■ WHAT THIS TASK INVOLVES
Search the listing below, and show each line that includes the word "component".

■ MATERIAL TO PROCESS
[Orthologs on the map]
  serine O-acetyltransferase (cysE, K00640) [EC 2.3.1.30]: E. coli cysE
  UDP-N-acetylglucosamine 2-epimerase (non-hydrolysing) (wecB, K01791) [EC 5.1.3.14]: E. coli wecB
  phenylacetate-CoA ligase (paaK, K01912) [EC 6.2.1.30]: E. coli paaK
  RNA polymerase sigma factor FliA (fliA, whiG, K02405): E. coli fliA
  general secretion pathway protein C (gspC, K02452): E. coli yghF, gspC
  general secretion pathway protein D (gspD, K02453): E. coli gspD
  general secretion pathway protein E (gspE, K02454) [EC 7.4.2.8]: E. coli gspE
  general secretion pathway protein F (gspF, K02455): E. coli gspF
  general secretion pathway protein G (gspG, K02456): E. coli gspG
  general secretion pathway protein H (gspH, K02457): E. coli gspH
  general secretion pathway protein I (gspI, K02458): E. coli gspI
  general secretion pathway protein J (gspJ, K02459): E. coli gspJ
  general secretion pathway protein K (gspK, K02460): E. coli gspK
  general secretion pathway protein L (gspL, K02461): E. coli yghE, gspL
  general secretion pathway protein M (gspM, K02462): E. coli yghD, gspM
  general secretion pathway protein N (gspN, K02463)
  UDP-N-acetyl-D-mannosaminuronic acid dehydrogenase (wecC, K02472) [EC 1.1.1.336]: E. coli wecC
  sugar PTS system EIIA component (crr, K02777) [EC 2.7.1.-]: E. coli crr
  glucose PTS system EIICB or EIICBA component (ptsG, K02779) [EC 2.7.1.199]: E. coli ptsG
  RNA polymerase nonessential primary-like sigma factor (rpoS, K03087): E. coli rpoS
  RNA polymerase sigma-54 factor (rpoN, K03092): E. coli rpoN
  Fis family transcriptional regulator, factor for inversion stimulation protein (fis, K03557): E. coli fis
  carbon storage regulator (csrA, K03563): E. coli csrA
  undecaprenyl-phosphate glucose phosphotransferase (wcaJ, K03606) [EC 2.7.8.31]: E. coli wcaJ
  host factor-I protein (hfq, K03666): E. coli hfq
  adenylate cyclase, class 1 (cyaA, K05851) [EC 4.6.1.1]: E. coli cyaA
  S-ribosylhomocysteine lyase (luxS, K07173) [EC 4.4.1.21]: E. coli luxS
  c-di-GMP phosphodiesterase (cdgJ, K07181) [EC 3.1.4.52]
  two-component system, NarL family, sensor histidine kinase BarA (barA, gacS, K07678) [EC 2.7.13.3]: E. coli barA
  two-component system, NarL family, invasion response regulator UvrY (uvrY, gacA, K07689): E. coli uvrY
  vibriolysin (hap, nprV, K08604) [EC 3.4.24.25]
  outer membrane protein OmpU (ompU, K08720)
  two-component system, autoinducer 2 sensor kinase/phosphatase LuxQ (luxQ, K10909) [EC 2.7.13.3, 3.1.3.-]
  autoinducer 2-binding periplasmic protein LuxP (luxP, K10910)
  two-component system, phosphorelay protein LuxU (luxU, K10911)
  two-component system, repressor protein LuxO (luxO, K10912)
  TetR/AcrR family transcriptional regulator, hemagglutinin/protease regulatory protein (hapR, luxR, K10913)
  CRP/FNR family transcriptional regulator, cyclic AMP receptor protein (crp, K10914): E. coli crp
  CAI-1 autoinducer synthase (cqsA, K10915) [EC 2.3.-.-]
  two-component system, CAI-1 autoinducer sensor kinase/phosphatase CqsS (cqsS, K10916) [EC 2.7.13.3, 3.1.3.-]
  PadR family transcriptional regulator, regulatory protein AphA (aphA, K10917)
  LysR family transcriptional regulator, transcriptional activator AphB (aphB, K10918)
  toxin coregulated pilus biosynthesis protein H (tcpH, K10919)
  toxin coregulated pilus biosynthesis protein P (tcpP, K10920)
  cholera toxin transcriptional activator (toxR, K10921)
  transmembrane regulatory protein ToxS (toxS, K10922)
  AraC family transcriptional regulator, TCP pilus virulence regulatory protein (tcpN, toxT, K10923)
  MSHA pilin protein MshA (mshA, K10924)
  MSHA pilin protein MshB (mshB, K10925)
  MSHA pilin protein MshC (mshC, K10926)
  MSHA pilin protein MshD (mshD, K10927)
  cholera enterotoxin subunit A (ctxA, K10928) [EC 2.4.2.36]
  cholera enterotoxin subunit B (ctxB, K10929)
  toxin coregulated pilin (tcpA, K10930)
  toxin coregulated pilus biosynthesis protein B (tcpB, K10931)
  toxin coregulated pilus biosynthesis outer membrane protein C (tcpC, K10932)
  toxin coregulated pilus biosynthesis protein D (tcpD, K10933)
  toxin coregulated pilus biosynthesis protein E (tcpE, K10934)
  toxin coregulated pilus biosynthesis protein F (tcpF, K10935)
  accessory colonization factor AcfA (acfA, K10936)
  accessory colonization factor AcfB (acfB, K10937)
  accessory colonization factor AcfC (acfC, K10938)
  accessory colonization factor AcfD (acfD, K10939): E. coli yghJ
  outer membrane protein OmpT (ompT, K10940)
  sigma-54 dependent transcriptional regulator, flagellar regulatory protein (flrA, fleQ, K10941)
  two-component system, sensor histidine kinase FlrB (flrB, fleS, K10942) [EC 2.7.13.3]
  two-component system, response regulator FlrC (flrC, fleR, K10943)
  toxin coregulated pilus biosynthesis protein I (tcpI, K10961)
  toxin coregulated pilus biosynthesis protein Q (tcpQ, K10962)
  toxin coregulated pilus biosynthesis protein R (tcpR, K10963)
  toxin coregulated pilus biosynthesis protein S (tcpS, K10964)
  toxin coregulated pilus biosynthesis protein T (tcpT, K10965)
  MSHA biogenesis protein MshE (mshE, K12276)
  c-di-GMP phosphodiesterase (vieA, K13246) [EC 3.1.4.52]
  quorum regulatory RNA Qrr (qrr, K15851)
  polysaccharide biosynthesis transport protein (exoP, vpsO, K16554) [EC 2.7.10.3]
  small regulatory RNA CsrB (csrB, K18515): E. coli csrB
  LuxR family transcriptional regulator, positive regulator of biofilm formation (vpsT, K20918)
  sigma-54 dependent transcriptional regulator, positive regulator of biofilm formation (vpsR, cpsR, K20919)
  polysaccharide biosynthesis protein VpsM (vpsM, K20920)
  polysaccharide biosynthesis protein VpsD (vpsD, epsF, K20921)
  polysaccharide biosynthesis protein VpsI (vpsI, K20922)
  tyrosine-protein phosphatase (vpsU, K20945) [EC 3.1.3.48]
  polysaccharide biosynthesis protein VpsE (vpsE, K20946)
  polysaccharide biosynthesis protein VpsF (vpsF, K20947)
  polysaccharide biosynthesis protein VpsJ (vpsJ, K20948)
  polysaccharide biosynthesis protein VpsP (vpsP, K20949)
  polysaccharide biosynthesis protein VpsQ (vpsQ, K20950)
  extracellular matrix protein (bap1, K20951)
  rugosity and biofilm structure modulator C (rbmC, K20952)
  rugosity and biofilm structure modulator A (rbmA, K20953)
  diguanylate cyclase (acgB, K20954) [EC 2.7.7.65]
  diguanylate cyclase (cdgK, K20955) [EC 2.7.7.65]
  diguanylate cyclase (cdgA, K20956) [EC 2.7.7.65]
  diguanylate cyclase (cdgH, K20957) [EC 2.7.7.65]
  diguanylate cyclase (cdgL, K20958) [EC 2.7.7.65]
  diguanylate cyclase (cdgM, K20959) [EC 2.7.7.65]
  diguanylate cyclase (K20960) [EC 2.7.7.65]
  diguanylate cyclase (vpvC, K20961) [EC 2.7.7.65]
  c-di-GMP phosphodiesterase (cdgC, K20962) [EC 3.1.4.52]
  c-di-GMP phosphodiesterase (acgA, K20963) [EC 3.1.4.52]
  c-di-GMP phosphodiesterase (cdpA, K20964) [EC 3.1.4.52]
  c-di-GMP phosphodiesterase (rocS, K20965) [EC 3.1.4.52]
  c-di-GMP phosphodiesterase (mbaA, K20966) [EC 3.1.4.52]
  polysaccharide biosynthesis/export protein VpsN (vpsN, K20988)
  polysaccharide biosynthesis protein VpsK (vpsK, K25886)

■ ANSWER TO THIS TASK
  sugar PTS system EIIA component (crr, K02777) [EC 2.7.1.-]: E. coli crr
  glucose PTS system EIICB or EIICBA component (ptsG, K02779) [EC 2.7.1.199]: E. coli ptsG
  two-component system, NarL family, sensor histidine kinase BarA (barA, gacS, K07678) [EC 2.7.13.3]: E. coli barA
  two-component system, NarL family, invasion response regulator UvrY (uvrY, gacA, K07689): E. coli uvrY
  two-component system, autoinducer 2 sensor kinase/phosphatase LuxQ (luxQ, K10909) [EC 2.7.13.3, 3.1.3.-]
  two-component system, phosphorelay protein LuxU (luxU, K10911)
  two-component system, repressor protein LuxO (luxO, K10912)
  two-component system, CAI-1 autoinducer sensor kinase/phosphatase CqsS (cqsS, K10916) [EC 2.7.13.3, 3.1.3.-]
  two-component system, sensor histidine kinase FlrB (flrB, fleS, K10942) [EC 2.7.13.3]
  two-component system, response regulator FlrC (flrC, fleR, K10943)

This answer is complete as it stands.